Постепенно в коммуналке на Большой Бронной, где проживал в 1950-х годах Костаки с женой и детьми, появились картины Шагала и Фалька, Клюна и Татлина. В посольстве платили в долларах, обменный курс был отличный — за доллар давали 25 рублей, — обменяв сотенную купюру, можно было получить две с половиной тысячи рублей. Менять, правда, разрешали только 200 долларов в месяц, но выручали друзья-канадцы, которым советские рубли были без надобности. Учитывая, что картины Любови Поповой обходились собирателю максимум в тысячу рублей в старых деньгах, масштабы коллекционерской деятельности не знали границ. А когда была куплена квартира на юго-западе, дом стал открытым. Костаки принимал у себя всех, кого интересовала коллекция, — художников, искусствоведов, ученых, музыкантов, писателей, иностранных журналистов. Сдружившиеся с Лабасом супруги-искусствоведы Вася и Лена Ракитины тоже стали частыми гостями в доме на проспекте Вернадского.

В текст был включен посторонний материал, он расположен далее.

A KEGG organism pathway
Organism: Mercenaria mercenaria (northern quahog) (Eukaryotes > Animals > other Protostomes > Mollusks) (part 6 of 10)

Further reactions:
* Sulfate <=> Adenylyl sulfate. ATP + Sulfate <=> Diphosphate + Adenylyl sulfate (R00529, EC 2.7.7.4). Catalysed by 3'-phosphoadenosine 5'-phosphosulfate synthase: 123563878.
* Adenylyl sulfate <=> 3'-Phosphoadenylyl sulfate. ATP + Adenylyl sulfate <=> ADP + 3'-Phosphoadenylyl sulfate (R00509, EC 2.7.1.25). Catalysed by 3'-phosphoadenosine 5'-phosphosulfate synthase: 123563878.
* Sulfite <=> Hydrogen sulfide. Hydrogen sulfide + 3 NADP+ + 3 H2O <=> Sulfite + 3 NADPH + 3 H+ (R00858, EC 1.8.1.2). Catalysed by sulfite reductase (NADPH) flavoprotein alpha-component: 123534735.
* 2,5-Dioxopentanoate <=> 2-Oxoglutarate. 2,5-Dioxopentanoate + NADP+ + H2O <=> 2-Oxoglutarate + NADPH + H+ (R00264, EC 1.2.1.3). Catalysed by aldehyde dehydrogenase (NAD+): 123566639, 128556589.
* Phenylpyruvate <=> L-Phenylalanine. L-Phenylalanine + 2-Oxoglutarate <=> Phenylpyruvate + L-Glutamate (R00694, EC 2.6.1.1, 2.6.1.5). Catalysed by tyrosine aminotransferase: 128558050; aspartate aminotransferase, cytoplasmic: 123546382; aspartate aminotransferase, mitochondrial: 123548409.
* Calcidiol <=> Calcitriol. Calcidiol + 2 Reduced adrenal ferredoxin + 2 H+ + Oxygen <=> Calcitriol + Oxidized adrenal ferredoxin + H2O (R03610, EC 1.14.15.18). Catalysed by calcidiol 1-monooxygenase (25-hydroxyvitamin D3 1alpha-hydroxylase): 123550682.
* L-Glutamate 5-semialdehyde <=> L-Glutamate. L-Glutamate 5-semialdehyde + NADP+ + H2O <=> L-Glutamate + NADPH + H+ (R13148, EC 1.2.1.88). Catalysed by 1-pyrroline-5-carboxylate dehydrogenase: 123527187.
* Betaine <=> N,N-Dimethylglycine. Betaine + L-Homocysteine <=> N,N-Dimethylglycine + L-Methionine (R02821, EC 2.1.1.5). Catalysed by betaine-homocysteine S-methyltransferase: 123527072, 123528071, 123536698, 123546866, 123546873, 123548659, 123548660, 123550078, 123551338, 123551339, 123551349, 123552786, 128556290.
* D-Mannose 6-phosphate <=> 3-Deoxy-D-glycero-D-galacto-non-2-ulopyranosonate 9-phosphate. Phosphoenolpyruvate + D-Mannose 6-phosphate + H2O <=> 3-Deoxy-D-glycero-D-galacto-non-2-ulopyranosonate 9-phosphate + Orthophosphate (R11439, EC 2.5.1.132). Catalysed by sialic acid synthase: 123559815.
* UDP-glucuronate <=> UDP-D-xylose. UDP-glucuronate <=> UDP-D-xylose + CO2 (R01384, EC 4.1.1.35). Catalysed by UDP-glucuronate decarboxylase: 123554588.
* N-Acetyl-D-glucosamine <=> N-Acetyl-D-glucosamine 6-phosphate. ATP + N-Acetyl-D-glucosamine <=> ADP + N-Acetyl-D-glucosamine 6-phosphate (R01201, EC 2.7.1.59). Catalysed by N-acetylglucosamine kinase: 123546369.
* O-Acetyl-L-serine + Hydrogen sulfide <=> L-Cysteine. O-Acetyl-L-serine + Hydrogen sulfide <=> L-Cysteine + Acetate (R00897, EC 2.5.1.47). Catalysed by cysteine synthase: 123526124.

Ракитин уже хорошо знал творчество Лабаса. Для каталога групповой выставки 1966 года Александр Аркадьевич сам попросил его написать статью о себе. Леони Беновна каждые полгода непременно звонила Ракитиным и приглашала в мастерскую смотреть работы, новые и старые. Ранний черно-красный «Овал», единственная из сохранившихся беспредметных композиций начала 1920-х, идеально вписывался в коллекцию Костаки. Сразу после выставки 1976 года на Кузнецком Костаки появился в мастерской на Масловке и, как и предполагал Ракитин, загорелся желанием купить «Овал». Помимо «Овала» Костаки захотел приобрести одну из лучших картин конца 1920-х годов — «Едут». У Лабаса были две картины с похожими названиями, написанные в 1928 году, — «Едут» и «Летят» (чаще ее называют «В кабине аэроплана»). В первой работе разрез вагона, а во второй — самолета. У вагона не только снята крыша, но и отброшены стенки — пассажиры вагона (как и пассажиры самолета на другой картине) словно подвешены в пространстве. «Я хотел одновременно передать и реальную картину путешествия, и его восприятие путниками, и будущие воспоминания о поездке», — объяснял сам автор. Критик Александр Каменский анализировал приемы «психологического монтажа», использованного художником, но Костаки интересовала не теория, а практика: он хотел заполучить картину в свое собрание.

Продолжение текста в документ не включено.